* **Exercise description**: The answer must be every line below that holds the word "annotated".

* **Supplied information**:
################
ZNF684 (zinc finger protein 684)
Homo sapiens, ChEA3 tissue library, liver

Content: genes co-expressed with the factor in samples of this tissue

Co-expressed genes (300):
SMIM14 TDO2 ARG1 CFHR2 TRPM8 SLC41A2 C8B KMO RIDA NIT2 SCP2 MTARC2 HSD17B6 PON1 ALDH8A1 SAR1B SPRYD4 ETFRF1 TMEM220 ADK SDHD TUBE1 ST3GAL6 CFHR4 CYB5A
MMAA CTSO SLC46A3 ACAT1 NADK2 NR1H4 TPMT CYP2J2 CDO1 CBR4 CYP2C9 C9 PON3 BCKDHB ACADM GAS2 FYB2 F9 NAT2 C6 CD302 TTPA ORM2 NUDT12 STARD5
CIDEB RUNDC3B MMUT ACADL CYP4V2 SEPSECS BHMT2 GLYATL1 HSD11B1 MBL2 AK3 AZGP1 DMRTA1 GLYAT ECHDC1 GYS2 SLC38A4 IGF1 GC SERPINA10 MPC1 CYP39A1 SUCLG2 SERPINC1 PDSS2
DNAJC25 SLC2A2 ISOC1 AGXT2 NHLRC3 DECR1 GBP7 AADAC PI4K2B AGMO BLNK CYP4F2 TAPT1 ENPEP AIG1 BCHE CLPX CYP4F3 SHMT1 ADH1B CFHR3 SLC25A13 SLC27A2 GBA3 ACSM2B
EVA1A FMO3 CYP2C8 PCCA SULT2A1 PBLD A1CF PARP9 ACOT12 CFH HNMT APOF PID1 HAO1 DBT NUGGC CLYBL GATM MICU3 KLKB1 ADHFE1 FMO4 DEPDC7 SLCO1B3 ALDH2
CYP8B1 PUS10 PANK1 CPN2 EPB41L4B SLC25A20 ADH6 C1S INHBC EHHADH ALDH6A1 UGP2 ACSM2A ABCA5 PRG4 SLC22A3 HIBCH DDO SLC22A1 COX11 BCO2 TEX30 PLSCR4 TLR3 DCUN1D4
SRD5A1 C4BPB TNFSF10 SHFL TMEM192 ALDH9A1 N4BP2L1 ADH1A RMDN2 SLC35A3 F11 SLCO1B1 FGG TMT1A NFIA SLC10A1 HSD17B4 PIPOX DMGDH HADH LEAP2 LPAL2 CHPT1 SLC31A1 C11orf71
PLPBP C8A GHR CPB2 MCEE CP MOCS2 HIBADH CTBS PAH CFHR1 ACAA2 SLC35D1 ZNF181 DPYS DHODH AADAT THNSL1 ETNPPL TCAIM CRLS1 HP AFM IPMK C3P1
ACSM5 MAT1A HSDL2 SLC25A15 ACSL1 HPX NT5DC1 F13B GCSH ENTPD5 ABCA6 ACBD5 LYRM1 APOL6 PAIP2B PUS3 DHTKD1 SLC17A2 BORCS7 MOGAT2 NDRG2 SLC9B2 IFT88 ABCC9 RDH16
GPD1 ADI1 KNG1 C1R ERO1B LARP1B PEX3 PHYH APCS XDH AR FBP1 NAPEPLD OTC MTARC1 SHLD2P1 MCCC2 SPPL2A SUOX GCH1 AGMAT GRAMD1C ACMSD GRB14 ANGPTL6
ABHD18 GIPC2 ABCA8 RBKS SLC28A1 NDFIP1 XYLB DAO NAAA ITIH4 GPHN ADH4 MSRA PCTP QDPR RANBP3L UPB1 PNPO BKGD ABCG5 CHN2 CCDC28A AMBP CRYL1 ZNF680
ARHGEF26 ECI2 BDH2 IQGAP2 TMEM254 MASP2 ANGPTL3 RNF13 PLG LARP4 DNASE1L3 PRRG4 LACTB2 SFXN1 GJB2 SERPING1 GTPBP10 RP11-545J16.1 PROX1 AKR1C4 MASP1 SMIM19 MTHFS HERC5 ECHS1
microRNA set: RP1-265C24.9
Species: Homo sapiens
Database: miEAA, NPInter mature

microRNAs (5):
- hsa-miR-190a-5p
- hsa-miR-216a-3p
- hsa-miR-27b-3p
- hsa-miR-3681-3p
- hsa-miR-370-3p
Organism: Homo sapiens
Source: Human Phenotype Ontology gene annotations

Genes with this phenotype in their diseases (1):
- UBA1 (ubiquitin like modifier activating enzyme 1): VEXAS syndrome (OMIM:301054, 16/25)

Phenotype: Chondritis of pinna
Inflammation of the cartilage of the external ear.
Identifier: HP:0200047
Synonyms: Inflammation of cartilage of pinna
Parent terms: is a Abnormal pinna morphology; is a Chondritis
Organism: Rattus norvegicus
Source: miEAA, GO Annotations indirect mature

microRNAs (27):
rno-let-7a-5p, rno-let-7d-5p, rno-let-7e-5p, rno-let-7i-5p, rno-miR-1-3p, rno-miR-10b-5p, rno-miR-133a-5p, rno-miR-138-5p, rno-miR-141-3p, rno-miR-146a-5p, rno-miR-151-5p, rno-miR-181a-5p, rno-miR-181c-5p, rno-miR-199a-5p, rno-miR-200a-3p, rno-miR-203a-3p, rno-miR-21-5p, rno-miR-218a-5p, rno-miR-27a-3p, rno-miR-29a-3p, rno-miR-29b-1-5p, rno-miR-351-3p, rno-miR-494-3p, rno-miR-672-5p, rno-miR-7a-5p,
rno-miR-7b, rno-miR-9a-5p

microRNA set: positive regulation of I-kappaB kinase/NF-kappaB signaling (GO:0043123)
Relations of Homo sapiens ANKRD19P in curated interaction databases, through Pathway Commons

ANKRD19P interacts with TRIM25 (BioGRID) [PMID 29117863].
# ZKSCAN1 (zinc finger with KRAB and SCAN domains 1)

Organism: Homo sapiens
Source: ChEA3 tissue library, colon
Content: genes co-expressed with the factor in samples of this tissue

Co-expressed genes (300):
ARFGEF2, AFDN, ARFGEF3, PATJ, ATP7B, ROCK2, DSP, CASK, SPG11, ARFGEF1, SERINC5, PPARA, UBN2, PGAP1, GOLGA4, BLTP1, PLCH1, KDM7A, ARHGEF12, MSH3, TTC3, SYNE2, VPS13D, PANK3, ZFP62,
BIRC6, FRYL, BRWD3, RALGAPA2, ZNF514, DLG1, EXPH5, CNOT1, XIAP, AKAP9, RALGAPA1, TBL1XR1, KTN1, USP54, SPTBN1, FNBP1L, TRIP11, PLCE1, CHD9, PPIP5K1, ZNF33A, EXOC4, GCC2, LRP6, RALGAPB,
TRIM2, STRN, LTN1, VPS8, NRIP1, TASOR, VPS54, KDM5A, PFKFB2, DGKH, SHROOM3, SACK1F, SYNJ2, LCOR, ANKHD1, ZNF252P, RAPGEF5, NDUFS1, DMXL1, MLH3, RPS6KA3, ZNF440, CHD7, TCF20, SNX30,
CMTM4, PTPN3, VPS13C, SYTL2, ZNF623, MYO5B, GFPT1, SNX13, CCDC186, PDZD8, UGT8, KMT2C, SUDS3, HECTD1, TMEM168, VWA8, UTP14C, SMC5, FARP2, CEP350, SCAF11, ASH1L, MAGI3, RAD50, DDI2,
GK5, ZC3H11A, KIF1B, DIAPH2, ZBTB38, NCOR1, EHF, ATP10B, HOOK1, SMG1, NSD3, UBR2, ECPAS, TLN2, KIAA0232, NBR1, SEMA5A, PTBP3, CTB-78O21.1, LNX2, ARHGAP5, CDK13, REV1, NIPBL, KLHDC10,
SEPSECS, DOCK1, LNPK, AC026348.1, PHF3, ZNF587, ZNF33B, RANBP2, DMXL2, GOLGB1, SACK1B, RAB11FIP1, SP1, FHIP1A, PRELID2, CLMN, SECISBP2, MLEC, CPD, PWWP2A, NBAS, ATP11B, DICER1, RAB22A, DNAJC13,
UBE3A, VSIG10, ATP8A1, HERC2, PRKAR2A, PHKB, DYNC1H1, GOLGA3, MECOM, USP24, SPTLC2, BOD1L1, PLEKHH1, PBRM1, FBXO34, RAB3GAP2, SLC38A1, TARBP1, BIVM-ERCC5, TRIO, EML4, CRYBG1, KRIT1, THOC2, NF1,
LMBRD2, USF3, SETD2, MAN2A1, ZSCAN29, ATP8B1, GPBP1L1, TM9SF3, MFN1, HEATR5B, PAWR, MAPKAPK5, CFTR, SIPA1L2, PLA2R1, CD46, PRR14L, TMEM181, RSBN1, DENND11, CCND2, ZNF780B, UBR1, MACC1, RP1-315G1.1,
FAN1, GATAD1, FKTN, TRPM7, BAZ2B, ZMYM2, YBX1P7, PTPRD, PPM1A, SYNJ2BP, HERC1, ZBTB41, MYB, PSD3, HECTD4, MGA, RC3H1, PRLR, ARHGAP35, ZNF460, STRBP, MED13, MYO9A, TOGARAM1, ERBIN,
ZNF462, USP9X, SLC30A9, BDP1, POGLUT2P1, APAF1, BRD10, UBR4, KIAA1671, INO80D, AFTPH, ACAP2, DSG2, VPS41, OCLN, DENND4C, SOS2, PCM1, PTPRK, RREB1, ZNF443, MAP3K2, CCSER1, IRF2BP2, SLC35A3,
BRWD1, LMTK2, SPICE1, MYO6, ATF7IP, NAPEPLD, PPP1R9A, KIF13A, TRIP12, SLC12A2, KIF5B, RAB11FIP4, RAPGEF2, SPRED1, NBEAL1, CDK19, DOCK5, COG5, BPTF, CD2AP, SLC30A1, KLHL36, LY75-CD302, IBTK, RASA1,
MIB1, AGGF1, ZDHHC23, RP11-225N10.3, FMN1, AKAP11, NEBL, PIK3C2A, FZD5, TRAPPC11, ARHGAP32, TBC1D12, SLK, KDM5B, ZNF12, ZSCAN12, EEA1, ZYG11B, ERLIN2, SORL1, CDC42EP3P1, TRIM24, DOP1B, KDM4C, MARVELD2
diaphragmitis
Mus musculus, Mouse Genome Informatics, Mammalian Phenotype annotations of single-gene genotypes

inflammation of the diaphragm

Identifier: MP:0013467
Synonyms: diaphragm inflammation; phrenitis
Parent terms: is a increased inflammatory response; is a abnormal muscle physiology

Genes whose perturbation gives this phenotype (2):
- Tgfb1 (transforming growth factor, beta 1): Tgfb1<tm1Doe>/Tgfb1<tm1Doe> PMID:1436033
- Dmd (dystrophin, muscular dystrophy): Dmd<mdx>/Y PMID:17889902
Organism: Mus musculus
Source: Alliance of Genome Resources disease annotations
Evidence codes: IEA electronic annotation

Associated genes (1):
- Edaradd (EDAR associated via death domain): implicated via orthology, IEA based on EDARADD (Hsa)

Disease: ectodermal dysplasia 11B
A hypohidrotic ectodermal dysplasia that has material basis in homozygous or compound heterozygous mutation in the EDARADD gene on chromosome 1q42-q43.
Identifier: DOID:0111654
Synonyms: ECTD11B; ectodermal dysplasia 11B, hypohidrotic/hair/tooth type, autosomal recessive
Parent terms: is a autosomal recessive disease; is a hypohidrotic ectodermal dysplasia
hyperuricemia
Danio rerio, Alliance of Genome Resources disease annotations

An acquired metabolic disease that has material basis in an abnormally high level of uric acid in the blood.

Identifier: DOID:1920
Synonyms: blood urate raized; uricacidemia
Parent terms: is a acquired metabolic disease; is a Pathologic Processes
Child terms with annotated genes: autosomal dominant tubulointerstitial kidney disease (10); HRPT-related hyperuricemia (1)
Evidence codes: IEA electronic annotation

Associated genes (16):
- abcg2a (ATP-binding cassette, sub-family G (WHITE), member 2a): implicated via orthology, IEA based on Abcg2 (Mmu)
- abcg2d (ATP binding cassette subfamily G member 2 (JR blood group)): implicated via orthology, IEA based on Abcg2 (Mmu)
- apoea (apolipoprotein Ea): implicated via orthology, IEA based on APOE (Hsa)
- apoeb (apolipoprotein Eb): implicated via orthology, IEA based on APOE (Hsa)
- havcr1 (hepatitis A virus cellular receptor 1): marker via orthology, IEA based on HAVCR1 (Hsa)
- ins (preproinsulin): marker via orthology, IEA based on INS (Hsa)
- insb (preproinsulin b): marker via orthology, IEA based on INS (Hsa)
- jak2a (Janus kinase 2a): implicated via orthology, IEA based on Jak2 (Rno)
- jak2b (Janus kinase 2b): implicated via orthology, IEA based on Jak2 (Rno)
- slc22a2 (solute carrier family 22 member 2): marker via orthology, IEA based on Slc22a2 (Rno)
- slc2a9l2 (solute carrier family 2 member 9, like 2): implicated via orthology, IEA based on Slc2a9 (Mmu)
- stat3 (signal transducer and activator of transcription 3 (acute-phase response factor)): implicated via orthology, IEA based on Stat3 (Rno)
- uox (urate oxidase): implicated via orthology, IEA based on Uox (Mmu), Uox (Rno), Uro (Dme)
- uraha (urate (5-hydroxyiso-) hydrolase a): implicated via orthology, IEA based on Urah (Mmu)
- urahb (urate (5-hydroxyiso-) hydrolase b): implicated via orthology, IEA based on Urah (Mmu)
- xdh (xanthine dehydrogenase): implicated via orthology, IEA based on XDH (Hsa)

Further genes annotated to more specific terms (11):
sec61a1b hprt1 sec61a1a hnf1ba apoa4b.3 apoa4a apoa4b.1 ren apoa4b.2 si:dkey-239b22.2 hnf1bb
phosphatidyltransferase activity
Pseudomonas aeruginosa PAO1, Gene Ontology annotations

Catalysis of the reaction involving the transfer of a phosphatidate (otherwise known as diacylglycerol 3-phosphosphate) group.

Identifier: GO:0030572
Parent terms: is a phosphotransferase activity, for other substituted phosphate groups
Child terms with annotated genes: cardiolipin synthase activity (4)
Aspect: molecular function
Evidence codes: IEA electronic annotation

Genes annotated directly: enables, IEA (4):
- PA2155 (cardiolipin synthase 2)
- cls (cardiolipin synthetase)
- PA4339 (phospholipase)
- PA5310 (hypothetical protein)
Organism: Homo sapiens
Source: ChEA3 tissue library, hematopoietic
Content: genes co-expressed with the factor in samples of this tissue

Co-expressed genes (300):
COPE ADRM1 FAU SLC25A6 PPP1CA AP2M1 CHCHD2 SNRPA PRMT1 MIF NUCB1 HSPB1 ELOVL1 AP2S1 PES1 POLR2E NME2 EEF1D AP1S1 RPL28 LY6E RPL35 LMAN2 TSPAN4 ISOC2
AC012314.1 AC012314.2 AC012314.3 AC012314.4 AC012314.5 AC012314.6 RPL36 RPS15 SERF2 RPL18 USP5 APRT MDH2 PPDPF URM1 PYCR2 SF3B4 POLR2L AAMP GET3 EDF1 RPL32 EIF3G RPS26 GPS1
RPLP1 TMED9 TWF2 TSSC4 RNH1 COX8A NIBAN2 GPX4 PRDX5 EMP3 ELOB LGALS9 UBA52 FAM234A RAB11B PMVK LMF2 LGALS1 RNF167 PLIN3 CCDC85B RPL27A SNRPB TAGLN2 CFL1
BAK1 DOK1 COX6A1 RPLP2 CYB5R3 RPS16 EIF5A ARPC1B SCYL1 MRPL38 CHMP1A PRPF31 NDUFB11 RPS28 GTF2H4 BANF1 SNRNP25 MRPL12 SNAPC2 RPS29 RPS19 RPL18A HSPBP1 RPS21 TIMP1
LOXL1 RPL27 NAPA TIMM13 SELENOH RPL24 UBXN1 SCAF1 RPL29 COMT TUBB4B PRSS57 RCN3 RPL39 CLIC1 ATP5MC2 RPS9 UBL4A CHPF TUFM SDF4 ARF1 OAZ1 BTF3 MRPL28
AURKAIP1 CTSB LSM4 DVL1 ATP5MF PSMD8 BBLN RPL37A TRAPPC1 SLC39A1 RAD23A SLC39A7 LSM7 ARHGDIA DDOST NDUFB7 KLHDC3 ARF5 LYPLA2 EFEMP2 IGFBP6 ALDOA AUP1 RPL8 RBM42
CAPZB TMEM109 DPP7 MRC2 G6PD BSG ADISSP SHISA5 SSNA1 DGCR2 MXRA8 SLC52A2 TBL3 HTRA1 TMEM161A LAMTOR1 NFE2 STC2 SNPH WDR18 CIRBP DPP3 APH1A PGAP6 TRAF7
RPL38 CALM3 TSPO RPL13 STRA13 SND1 PCOLCE ISYNA1 FTL TAF6 ICAM3 ARAF TALDO1 S100A6 PSMB10 MRGPRF ARFGAP1 COL6A2 CUL7 PPIB FN1 ENG NFE2L1 STUB1 HRCT1
TMSB10 FARSA UQCRC1 CD151 SEC61A1 COL6A1 CLPTM1 RHOC MMP2 MLF2 SRRT MT2A PPP2R1A COX5B SLC38A5 NDUFAF3 MYL6 MRM1 TRIM28 PPAN MAN1B1 CDK4 EIF4EBP1 GAS6 WNT5B
PCBP4 SURF4 CEP170B DOLPP1 RTL8C DPYSL3 ORMDL3 POLD2 CORO1B CUTA RPL13A CDC20 GLIS2 FKBP10 INO80E HRAS CAPN1 SCRN2 GSTP1 NHP2 YKT6 BCAP31 STX1A ACADS RPS12
DCAF15 GS1-259H13.13 COX6B1 COL16A1 MAGEC2 GPC1 RPL10A VASN MOB2 TRMT1 RPS10 GPX1 CD63 NELFB RARG FLYWCH2 POP7 EIF4H ZBTB45P2 LTBP2 ACTN4 ATP6V1F PDLIM4 PSMC3 SHC1
RPS4XP18 GADD45GIP1 RAC2 CNOT12 ATP5F1E TSC22D4 RPL35A PFN1 NFKBIL1 SMIM1 TELO2 RPL36A NDUFA13 WDR1 SIRT6 CENPB STX5 GSTO1 FBXW5 ACP2 ITGB5 USP20 TGFBI ANAPC11 RER1

Transcription factor: DRAP1 (DR1 associated protein 1)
################
* **Finished exercise**:
Child terms with annotated genes: autosomal dominant tubulointerstitial kidney disease (10); HRPT-related hyperuricemia (1)
Further genes annotated to more specific terms (11):
Child terms with annotated genes: cardiolipin synthase activity (4)
Genes annotated directly: enables, IEA (4):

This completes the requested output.